blankName (saracardoso/Metabolic_Models): Protein modification
Organism: Homo sapiens
8 reactions and 205 genes.

1. MAR07624, EC 3.2.2.19
   [protein]-omega-N-(ADP-D-ribosyl)-L-arginine + H2O → [protein]-L-arginine + ADP-ribose  (cytosol)
   Genes: ADPRH Closed in the default model.

2. MAR07622, EC 3.5.3.15
   [protein]-L-arginine + H2O → [protein]-L-citrulline + NH4+  (cytosol)
   Genes: PADI2 or PADI3 or PADI1 or PADI4 or PADI6 Closed in the default model.

3. MAR09735
   [protein]-L-citrulline + H2O → [protein] + citrulline  (cytosol) Closed in the default model.

4. MAR07282
   [protein] + asparagine → [protein]-L-asparagine + H2O  (cytosol)

5. MAR07621
   [protein] + arginine → [protein]-L-arginine + H2O  (cytosol) Closed in the default model.

6. MAR07626, EC 3.2.2.19
   H2O + N(omega)-(ADP-D-ribosyl)-L-arginine → ADP-ribose + arginine  (cytosol)
   Genes: ADPRH Closed in the default model.

7. MAR07617, EC 2.7.10.1, 2.7.10.2, 2.7.12.1, 2.7.12.2
   [protein]-L-tyrosine + ATP → [protein]-tyrosine-phosphate + ADP + H+  (cytosol)
   Genes: (ERBB2 and EGFR) or (MAP2K2 and MAP2K1) or (PTK2B and EPHA1 and LCK) or (FLT4 and KDR) or FGR or MATK or DYRK4 or BTK or FYN or CLK1 or INSRR or MUSK or MAP2K3 or EPHA3 or ROS1 or STYK1 or TNK2 or LTK or ERBB3 or MAP2K4 or TIE1 or FGFR2 or FGFR3 or TESK2 or EPHA8 or TXK or MAP2K7 or FGFR1 or EPHA6 or TYRO3 or JAK2 or ABL1 or PTK6 or HCK or BMX or FLT1 or CSK or DYRK1B or TYK2 or JAK3 or MET or EPHB6 or TESK1 or MAP2K6 or FRK or PTK7 or TTK or CLK4 or ITK or PDGFRB or ZAP70 or EPHA4 or TEK or FLT3 or SRMS or DYRK2 or EPHB2 or PDGFRA or EPHA7 or TEC or BLK or MAP2K5 or IGF1R or NTRK3 or LMTK3 or EPHA2 or ABL2 or DYRK3 or EPHA5 or NTRK2 or FER or MERTK or EPHB1 or KIT or DYRK1A or FGFR4 or JAK1 or DDR2 or RYK or MST1R or LMTK2 or SYK or RET or AXL or SPRYD3 or PBK or ROR2 or PTK2 or ALK or INSR or PEAK1 or TNK1 or YES1 or CLK2 or ERBB4 or CLK3 or FES or CSF1R or EPHB3 or EPHA10 or ROR1 or EPHB4 or SRC or NTRK1 or DDR1 or INSL3 or LYN or PRAG1 Closed in the default model.

8. MAR07618, EC 3.1.3.48
   [protein]-tyrosine-phosphate + H2O → [protein]-L-tyrosine + Pi  (cytosol)
   Genes: PTPRN or PTPRU or EYA2 or PTPN3 or PTPN21 or PTPN18 or PTPN23 or CDC14A or DUSP13B or PTPRH or PTPRC or CDC14B or DUSP12 or SSH1 or PTPN4 or MTMR3 or CDKN3 or CDC25B or EYA1 or PTPRS or PTPRZ1 or DUSP3 or PTPMT1 or PTPN5 or DUSP16 or PTPN6 or PTP4A1 or EYA4 or EPM2A or DUSP22 or DNAJC6 or DUSP1 or DUSP4 or PTPRB or PTPN12 or STYXL1 or DUSP9 or PTPRE or PTPRA or DUSP26 or PTPN22 or DUSP5 or DUSP6 or SSH2 or PTPRF or DUSP10 or ACP1 or PTPN7 or DUSP11 or PTPRG or PTPRJ or DUSP15 or PTPRO or PTPN14 or PTPRK or PTPRR or PTPRD or PTPRN2 or DUSP2 or PTPDC1 or EYA3 or CDC25C or DUSP23 or DUSP19 or PTPN13 or CDC25A or DUSP7 or DUSP18 or PTPN9 or FRMPD2 or SSH3 or PTPRM or PTPN2 or PTPN11 or PTP4A2 or PTP4A3 or DUSP8 or DUSP28 or DUSP29 or DUSP21 or PTPRT or PTPN1 or STYXL2 or CHMP4A or TPTE or DUSP14 Closed in the default model.
AGORA2 Enterococcus faecalis TX0027: Beta-alanine metabolism
Organism: Enterococcus faecalis TX0027
5 reactions and 10 genes.

- 4-Aminobutanal + H2O + NAD+ => 4-Aminobutanoate + 2 H+ + NADH in the cytosol. Aminobutyraldehyde Dehydrogenase (EC 1.2.1.-, 1.2.1.19, 1.2.1.3), encoded by WP_002364518.1 or (HMPREF9501_RS14425 or WP_002399334.1).
- 4-Aminobutanal + H2O + NADP+ <=> 4-Aminobutanoate + 2 H+ + NADPH in the cytosol. 4-Aminobutyraldehyde:nad[c]+ oxidoreductase (EC 1.2.1.3), encoded by WP_002364518.1.
- beta-Aminopropion aldehyde + H2O + NAD+ => beta-alanine + 2 H+ + NADH in the cytosol. Beta-Aminopropion Aldehyde:NAD+ Oxidoreductase, encoded by WP_002364518.1.
- beta-Alanopine + H2O + NAD+ <=> beta-alanine + H+ + NADH + Pyruvate in the cytosol. N-(D-1-carboxyethyl)-beta-alanine:NAD+ oxidoreductase(beta-alanine-forming), encoded by HMPREF9501_RS05115 or WP_002365665.1 or WP_002355209.1.
- H2O + N-Acetyl-beta-alanine <=> Acetate + beta-alanine in the cytosol. N-Acetyl-beta-alanine amidohydrolase, encoded by HMPREF9501_RS04115 or WP_002386286.1 or HMPREF9501_RS07055 or WP_002357814.1.
Glyoxylate and dicarboxylate metabolism in Pelodictyon phaeoclathratiforme BU-1
Subsystem of KBase model GCF_000020645.1, a genome-scale metabolic model of Pelodictyon phaeoclathratiforme BU-1. It holds 4 reactions and 4 genes.
The model file names no subsystems; reactions are grouped by the subsystem or pathway that their identifiers have in BiGG, VMH, KEGG or MetaCyc.

reaction | equation | compartment | EC | gene rule | PMID
aldehyde dehydrogenase (glyoxylate, NAD) | H2O + NAD + Glyoxalate ⇌ NADH + 2 H+ + Oxalate | cytosol | - | PPHA_RS12280 | -
hydrogen-peroxide:hydrogen-peroxide oxidoreductase | 2 H2O2 → 2 H2O + O2 | cytosol | 1.11.1.21, 1.11.1.6 | PPHA_RS00520 | -
10-Formyltetrahydrofolate amidohydrolase | H2O + 10-Formyltetrahydrofolate → Formate + H+ + Tetrahydrofolate | cytosol | 3.5.1.10 | PPHA_RS10885 | -
Formate:NAD+ oxidoreductase | NAD + Formate → NADH + CO2 | cytosol | 1.17.1.9, 1.2.1.2 | PPHA_RS04515 | -

Genes: PPHA_RS12280, PPHA_RS00520, PPHA_RS10885, PPHA_RS04515
Pathway: Nucleotide excision repair - Leisingera sp. NJS201
KEGG pathway lev03420
Organism: Leisingera sp. NJS201 (Prokaryotes > Bacteria > Alphaproteobacteria > Leisingera)
Class: Genetic Information Processing > Replication and repair

[Genes]
- mfd (ETW23_09115): transcription-repair coupling factor [K03723; EC 5.6.2.4]
- uvrA (ETW23_10215): excinuclease ABC subunit UvrA [K03701]
- ETW23_06360: DNA helicase II [K03657; EC 5.6.2.4]
- ETW23_24650: ATP-dependent helicase [K03657; EC 5.6.2.4]
- polA (ETW23_21450): DNA polymerase I [K02335; EC 2.7.7.7]
- ligA (ETW23_08810): NAD-dependent DNA ligase LigA [K01972; EC 6.5.1.2]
-- -- --
_What this task involves_. Of all the entries above, output exactly the lines between the one holding "Pathway: Nucleotide excision" and the one holding "- ETW23_06360: DNA", inclusive.

_Output of the task_.
Pathway: Nucleotide excision repair - Leisingera sp. NJS201
KEGG pathway lev03420
Organism: Leisingera sp. NJS201 (Prokaryotes > Bacteria > Alphaproteobacteria > Leisingera)
Class: Genetic Information Processing > Replication and repair

[Genes]
- mfd (ETW23_09115): transcription-repair coupling factor [K03723; EC 5.6.2.4]
- uvrA (ETW23_10215): excinuclease ABC subunit UvrA [K03701]
- ETW23_06360: DNA helicase II [K03657; EC 5.6.2.4]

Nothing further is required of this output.